_Requirement_
Reproduce each line from the records that holds "complex".

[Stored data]
====================

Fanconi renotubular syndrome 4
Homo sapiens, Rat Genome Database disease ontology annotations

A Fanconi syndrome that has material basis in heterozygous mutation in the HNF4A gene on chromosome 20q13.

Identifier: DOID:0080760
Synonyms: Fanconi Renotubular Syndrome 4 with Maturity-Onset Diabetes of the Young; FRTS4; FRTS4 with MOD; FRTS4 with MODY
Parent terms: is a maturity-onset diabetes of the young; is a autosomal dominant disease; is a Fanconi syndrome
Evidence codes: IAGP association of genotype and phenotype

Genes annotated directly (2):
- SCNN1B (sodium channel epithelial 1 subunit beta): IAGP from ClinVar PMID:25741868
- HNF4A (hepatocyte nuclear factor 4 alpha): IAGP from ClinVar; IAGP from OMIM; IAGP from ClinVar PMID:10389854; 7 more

====================

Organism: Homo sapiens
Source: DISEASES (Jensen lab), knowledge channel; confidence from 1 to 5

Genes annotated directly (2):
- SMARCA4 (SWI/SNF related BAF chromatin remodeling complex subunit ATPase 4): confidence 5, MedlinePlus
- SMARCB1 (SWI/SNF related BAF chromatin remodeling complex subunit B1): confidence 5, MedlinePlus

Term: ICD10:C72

====================

_Completed task_
- SMARCA4 (SWI/SNF related BAF chromatin remodeling complex subunit ATPase 4): confidence 5, MedlinePlus
- SMARCB1 (SWI/SNF related BAF chromatin remodeling complex subunit B1): confidence 5, MedlinePlus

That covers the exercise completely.